*** TASK DATA
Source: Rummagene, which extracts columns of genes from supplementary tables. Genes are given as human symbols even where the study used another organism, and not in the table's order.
******
*** TASK DATA
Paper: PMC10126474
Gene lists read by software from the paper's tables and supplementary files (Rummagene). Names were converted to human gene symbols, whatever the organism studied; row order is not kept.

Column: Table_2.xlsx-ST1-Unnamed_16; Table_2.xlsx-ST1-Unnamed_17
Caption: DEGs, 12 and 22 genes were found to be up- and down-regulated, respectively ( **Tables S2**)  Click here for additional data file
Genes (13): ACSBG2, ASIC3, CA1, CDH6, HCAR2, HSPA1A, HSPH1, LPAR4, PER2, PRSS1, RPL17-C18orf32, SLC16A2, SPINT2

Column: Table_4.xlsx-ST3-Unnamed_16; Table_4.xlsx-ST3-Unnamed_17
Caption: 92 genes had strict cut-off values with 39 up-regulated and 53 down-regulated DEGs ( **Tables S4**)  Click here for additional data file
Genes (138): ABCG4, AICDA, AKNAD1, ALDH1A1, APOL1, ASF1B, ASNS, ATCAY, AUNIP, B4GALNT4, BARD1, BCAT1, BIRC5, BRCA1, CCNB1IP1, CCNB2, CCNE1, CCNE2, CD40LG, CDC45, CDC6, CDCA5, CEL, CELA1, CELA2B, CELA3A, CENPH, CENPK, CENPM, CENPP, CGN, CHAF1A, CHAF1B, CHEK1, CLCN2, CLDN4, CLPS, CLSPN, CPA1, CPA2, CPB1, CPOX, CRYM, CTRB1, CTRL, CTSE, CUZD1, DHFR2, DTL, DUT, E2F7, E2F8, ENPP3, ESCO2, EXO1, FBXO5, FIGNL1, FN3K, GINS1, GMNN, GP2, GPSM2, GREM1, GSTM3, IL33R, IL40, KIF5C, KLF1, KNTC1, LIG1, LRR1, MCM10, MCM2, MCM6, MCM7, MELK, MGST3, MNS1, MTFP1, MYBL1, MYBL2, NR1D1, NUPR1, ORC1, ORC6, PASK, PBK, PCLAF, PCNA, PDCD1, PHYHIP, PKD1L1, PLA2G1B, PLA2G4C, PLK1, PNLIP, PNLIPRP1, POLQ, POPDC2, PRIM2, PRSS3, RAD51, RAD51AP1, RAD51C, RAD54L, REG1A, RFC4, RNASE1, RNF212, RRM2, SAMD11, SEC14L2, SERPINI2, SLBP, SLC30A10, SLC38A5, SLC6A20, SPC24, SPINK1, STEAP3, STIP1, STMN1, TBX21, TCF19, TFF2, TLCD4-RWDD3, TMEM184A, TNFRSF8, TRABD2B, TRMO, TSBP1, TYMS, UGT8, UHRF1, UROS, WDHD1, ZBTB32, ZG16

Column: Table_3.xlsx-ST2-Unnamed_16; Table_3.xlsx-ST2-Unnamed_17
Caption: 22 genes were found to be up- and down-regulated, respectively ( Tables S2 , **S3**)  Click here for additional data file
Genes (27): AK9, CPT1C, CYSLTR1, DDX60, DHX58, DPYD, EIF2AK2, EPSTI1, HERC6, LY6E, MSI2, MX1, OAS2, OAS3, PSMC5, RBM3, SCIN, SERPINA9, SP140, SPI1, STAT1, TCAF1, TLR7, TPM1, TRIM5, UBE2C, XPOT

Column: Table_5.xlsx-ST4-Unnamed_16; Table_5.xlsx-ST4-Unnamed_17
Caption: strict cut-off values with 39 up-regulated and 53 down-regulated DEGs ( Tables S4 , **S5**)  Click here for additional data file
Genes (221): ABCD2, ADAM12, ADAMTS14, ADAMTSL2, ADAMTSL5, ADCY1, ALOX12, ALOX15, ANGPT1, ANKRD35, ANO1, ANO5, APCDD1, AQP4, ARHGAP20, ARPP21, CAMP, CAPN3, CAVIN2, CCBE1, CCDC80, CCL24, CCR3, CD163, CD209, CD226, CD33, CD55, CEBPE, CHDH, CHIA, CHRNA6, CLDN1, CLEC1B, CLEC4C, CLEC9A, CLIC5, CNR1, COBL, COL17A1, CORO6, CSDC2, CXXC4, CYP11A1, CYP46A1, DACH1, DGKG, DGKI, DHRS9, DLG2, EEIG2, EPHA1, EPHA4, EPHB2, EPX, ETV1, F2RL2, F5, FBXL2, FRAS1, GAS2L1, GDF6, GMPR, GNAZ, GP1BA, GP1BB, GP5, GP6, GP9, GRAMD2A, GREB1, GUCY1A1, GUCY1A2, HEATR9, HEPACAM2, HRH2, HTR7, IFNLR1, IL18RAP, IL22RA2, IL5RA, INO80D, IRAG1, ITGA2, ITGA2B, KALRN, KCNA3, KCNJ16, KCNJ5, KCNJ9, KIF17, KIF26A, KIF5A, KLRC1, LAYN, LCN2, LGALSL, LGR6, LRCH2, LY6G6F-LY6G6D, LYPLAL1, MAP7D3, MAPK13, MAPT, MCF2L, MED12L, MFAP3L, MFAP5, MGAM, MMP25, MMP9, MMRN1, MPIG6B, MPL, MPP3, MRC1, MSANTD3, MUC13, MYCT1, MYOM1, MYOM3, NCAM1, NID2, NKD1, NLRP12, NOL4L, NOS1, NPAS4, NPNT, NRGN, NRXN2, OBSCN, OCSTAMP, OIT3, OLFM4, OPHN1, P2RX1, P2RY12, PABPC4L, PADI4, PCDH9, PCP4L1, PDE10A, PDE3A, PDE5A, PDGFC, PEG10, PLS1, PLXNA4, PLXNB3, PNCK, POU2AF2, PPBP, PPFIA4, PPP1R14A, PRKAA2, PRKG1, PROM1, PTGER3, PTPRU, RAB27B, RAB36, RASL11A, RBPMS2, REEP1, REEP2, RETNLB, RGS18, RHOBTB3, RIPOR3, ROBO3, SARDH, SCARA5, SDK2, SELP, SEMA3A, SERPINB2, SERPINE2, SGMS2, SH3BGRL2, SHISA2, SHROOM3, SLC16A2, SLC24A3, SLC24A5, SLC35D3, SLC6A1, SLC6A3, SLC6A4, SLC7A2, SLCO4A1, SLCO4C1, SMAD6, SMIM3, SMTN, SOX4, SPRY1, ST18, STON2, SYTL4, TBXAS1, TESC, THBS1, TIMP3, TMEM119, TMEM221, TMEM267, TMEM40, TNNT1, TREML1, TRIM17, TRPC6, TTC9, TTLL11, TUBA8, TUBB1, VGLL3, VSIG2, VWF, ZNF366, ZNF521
******
→ GOAL OF THE EXERCISE
Above this task is a listing. Restate, word for word and with nothing added, the lines from the one with "Gene lists read" through the one with "Caption: 92 genes".

→ RESULT FOR THIS EXERCISE
Gene lists read by software from the paper's tables and supplementary files (Rummagene). Names were converted to human gene symbols, whatever the organism studied; row order is not kept.

Column: Table_2.xlsx-ST1-Unnamed_16; Table_2.xlsx-ST1-Unnamed_17
Caption: DEGs, 12 and 22 genes were found to be up- and down-regulated, respectively ( **Tables S2**)  Click here for additional data file
Genes (13): ACSBG2, ASIC3, CA1, CDH6, HCAR2, HSPA1A, HSPH1, LPAR4, PER2, PRSS1, RPL17-C18orf32, SLC16A2, SPINT2

Column: Table_4.xlsx-ST3-Unnamed_16; Table_4.xlsx-ST3-Unnamed_17
Caption: 92 genes had strict cut-off values with 39 up-regulated and 53 down-regulated DEGs ( **Tables S4**)  Click here for additional data file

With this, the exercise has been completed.